Extracted material ▸
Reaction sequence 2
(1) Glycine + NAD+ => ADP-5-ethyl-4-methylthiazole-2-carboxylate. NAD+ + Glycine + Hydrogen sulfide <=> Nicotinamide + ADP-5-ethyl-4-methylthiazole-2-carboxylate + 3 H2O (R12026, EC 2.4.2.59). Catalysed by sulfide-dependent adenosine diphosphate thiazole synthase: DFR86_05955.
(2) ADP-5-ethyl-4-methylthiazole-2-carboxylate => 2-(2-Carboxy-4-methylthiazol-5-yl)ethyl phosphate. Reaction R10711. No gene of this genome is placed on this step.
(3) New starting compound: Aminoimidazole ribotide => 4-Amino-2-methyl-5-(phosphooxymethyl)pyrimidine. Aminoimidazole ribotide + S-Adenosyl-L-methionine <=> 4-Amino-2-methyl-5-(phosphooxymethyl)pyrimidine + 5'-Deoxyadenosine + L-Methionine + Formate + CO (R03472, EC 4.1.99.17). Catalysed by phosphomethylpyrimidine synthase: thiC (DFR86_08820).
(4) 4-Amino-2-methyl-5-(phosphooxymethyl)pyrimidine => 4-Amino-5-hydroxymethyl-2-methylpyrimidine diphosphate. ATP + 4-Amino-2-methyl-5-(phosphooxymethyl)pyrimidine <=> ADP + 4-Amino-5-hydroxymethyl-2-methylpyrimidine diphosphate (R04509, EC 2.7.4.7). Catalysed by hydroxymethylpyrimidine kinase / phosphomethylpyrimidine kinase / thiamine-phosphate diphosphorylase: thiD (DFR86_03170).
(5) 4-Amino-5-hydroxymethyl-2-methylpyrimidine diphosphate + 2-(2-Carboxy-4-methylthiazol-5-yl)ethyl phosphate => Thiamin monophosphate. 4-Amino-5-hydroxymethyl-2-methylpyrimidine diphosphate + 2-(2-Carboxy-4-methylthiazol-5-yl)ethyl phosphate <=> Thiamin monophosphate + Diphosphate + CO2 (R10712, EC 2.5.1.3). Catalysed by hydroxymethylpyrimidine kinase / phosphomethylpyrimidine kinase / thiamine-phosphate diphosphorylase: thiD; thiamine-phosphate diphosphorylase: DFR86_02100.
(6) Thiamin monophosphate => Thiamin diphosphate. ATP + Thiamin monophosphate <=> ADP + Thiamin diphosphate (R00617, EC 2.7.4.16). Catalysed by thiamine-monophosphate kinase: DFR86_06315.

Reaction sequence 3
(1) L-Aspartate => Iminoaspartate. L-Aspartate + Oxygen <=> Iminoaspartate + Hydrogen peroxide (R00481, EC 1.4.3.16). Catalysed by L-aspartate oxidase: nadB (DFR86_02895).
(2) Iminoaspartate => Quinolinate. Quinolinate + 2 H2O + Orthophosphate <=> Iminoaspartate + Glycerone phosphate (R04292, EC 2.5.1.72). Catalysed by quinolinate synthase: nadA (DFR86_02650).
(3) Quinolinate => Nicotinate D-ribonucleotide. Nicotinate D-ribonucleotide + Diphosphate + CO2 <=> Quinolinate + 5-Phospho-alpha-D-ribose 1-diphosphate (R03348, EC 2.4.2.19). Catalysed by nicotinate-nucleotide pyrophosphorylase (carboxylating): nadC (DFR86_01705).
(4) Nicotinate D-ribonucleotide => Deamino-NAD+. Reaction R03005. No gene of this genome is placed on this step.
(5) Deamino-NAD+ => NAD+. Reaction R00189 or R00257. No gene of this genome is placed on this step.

Work to complete ▸
Give back the complete material verbatim.

The answer ▸
Reaction sequence 2
(1) Glycine + NAD+ => ADP-5-ethyl-4-methylthiazole-2-carboxylate. NAD+ + Glycine + Hydrogen sulfide <=> Nicotinamide + ADP-5-ethyl-4-methylthiazole-2-carboxylate + 3 H2O (R12026, EC 2.4.2.59). Catalysed by sulfide-dependent adenosine diphosphate thiazole synthase: DFR86_05955.
(2) ADP-5-ethyl-4-methylthiazole-2-carboxylate => 2-(2-Carboxy-4-methylthiazol-5-yl)ethyl phosphate. Reaction R10711. No gene of this genome is placed on this step.
(3) New starting compound: Aminoimidazole ribotide => 4-Amino-2-methyl-5-(phosphooxymethyl)pyrimidine. Aminoimidazole ribotide + S-Adenosyl-L-methionine <=> 4-Amino-2-methyl-5-(phosphooxymethyl)pyrimidine + 5'-Deoxyadenosine + L-Methionine + Formate + CO (R03472, EC 4.1.99.17). Catalysed by phosphomethylpyrimidine synthase: thiC (DFR86_08820).
(4) 4-Amino-2-methyl-5-(phosphooxymethyl)pyrimidine => 4-Amino-5-hydroxymethyl-2-methylpyrimidine diphosphate. ATP + 4-Amino-2-methyl-5-(phosphooxymethyl)pyrimidine <=> ADP + 4-Amino-5-hydroxymethyl-2-methylpyrimidine diphosphate (R04509, EC 2.7.4.7). Catalysed by hydroxymethylpyrimidine kinase / phosphomethylpyrimidine kinase / thiamine-phosphate diphosphorylase: thiD (DFR86_03170).
(5) 4-Amino-5-hydroxymethyl-2-methylpyrimidine diphosphate + 2-(2-Carboxy-4-methylthiazol-5-yl)ethyl phosphate => Thiamin monophosphate. 4-Amino-5-hydroxymethyl-2-methylpyrimidine diphosphate + 2-(2-Carboxy-4-methylthiazol-5-yl)ethyl phosphate <=> Thiamin monophosphate + Diphosphate + CO2 (R10712, EC 2.5.1.3). Catalysed by hydroxymethylpyrimidine kinase / phosphomethylpyrimidine kinase / thiamine-phosphate diphosphorylase: thiD; thiamine-phosphate diphosphorylase: DFR86_02100.
(6) Thiamin monophosphate => Thiamin diphosphate. ATP + Thiamin monophosphate <=> ADP + Thiamin diphosphate (R00617, EC 2.7.4.16). Catalysed by thiamine-monophosphate kinase: DFR86_06315.

Reaction sequence 3
(1) L-Aspartate => Iminoaspartate. L-Aspartate + Oxygen <=> Iminoaspartate + Hydrogen peroxide (R00481, EC 1.4.3.16). Catalysed by L-aspartate oxidase: nadB (DFR86_02895).
(2) Iminoaspartate => Quinolinate. Quinolinate + 2 H2O + Orthophosphate <=> Iminoaspartate + Glycerone phosphate (R04292, EC 2.5.1.72). Catalysed by quinolinate synthase: nadA (DFR86_02650).
(3) Quinolinate => Nicotinate D-ribonucleotide. Nicotinate D-ribonucleotide + Diphosphate + CO2 <=> Quinolinate + 5-Phospho-alpha-D-ribose 1-diphosphate (R03348, EC 2.4.2.19). Catalysed by nicotinate-nucleotide pyrophosphorylase (carboxylating): nadC (DFR86_01705).
(4) Nicotinate D-ribonucleotide => Deamino-NAD+. Reaction R03005. No gene of this genome is placed on this step.
(5) Deamino-NAD+ => NAD+. Reaction R00189 or R00257. No gene of this genome is placed on this step.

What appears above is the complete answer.